▸ Your objective
Type out the entries below again, character for character.

+++ Supplied records

UBLCP1
Homo sapiens, miEAA, miRTarBase mature

microRNAs (28):
hsa-miR-654-5p, hsa-miR-541-3p, hsa-miR-4728-5p, hsa-miR-6883-5p, hsa-miR-6785-5p, hsa-miR-149-3p, hsa-miR-5010-3p, hsa-miR-3689a-3p, hsa-miR-375-3p, hsa-miR-3689b-3p, hsa-miR-574-5p, hsa-miR-92a-2-5p, hsa-miR-1273h-5p, hsa-miR-147a, hsa-miR-6778-5p, hsa-miR-6769a-5p, hsa-miR-644a, hsa-miR-6799-5p, hsa-miR-1233-5p, hsa-miR-6769b-5p, hsa-miR-6780a-5p, hsa-miR-30b-3p, hsa-miR-6779-5p, hsa-miR-6818-5p, hsa-miR-7106-5p,
hsa-miR-3689c, hsa-miR-6867-5p, hsa-miR-3911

++++++

▸ Task solution
UBLCP1
Homo sapiens, miEAA, miRTarBase mature

microRNAs (28):
hsa-miR-654-5p, hsa-miR-541-3p, hsa-miR-4728-5p, hsa-miR-6883-5p, hsa-miR-6785-5p, hsa-miR-149-3p, hsa-miR-5010-3p, hsa-miR-3689a-3p, hsa-miR-375-3p, hsa-miR-3689b-3p, hsa-miR-574-5p, hsa-miR-92a-2-5p, hsa-miR-1273h-5p, hsa-miR-147a, hsa-miR-6778-5p, hsa-miR-6769a-5p, hsa-miR-644a, hsa-miR-6799-5p, hsa-miR-1233-5p, hsa-miR-6769b-5p, hsa-miR-6780a-5p, hsa-miR-30b-3p, hsa-miR-6779-5p, hsa-miR-6818-5p, hsa-miR-7106-5p,
hsa-miR-3689c, hsa-miR-6867-5p, hsa-miR-3911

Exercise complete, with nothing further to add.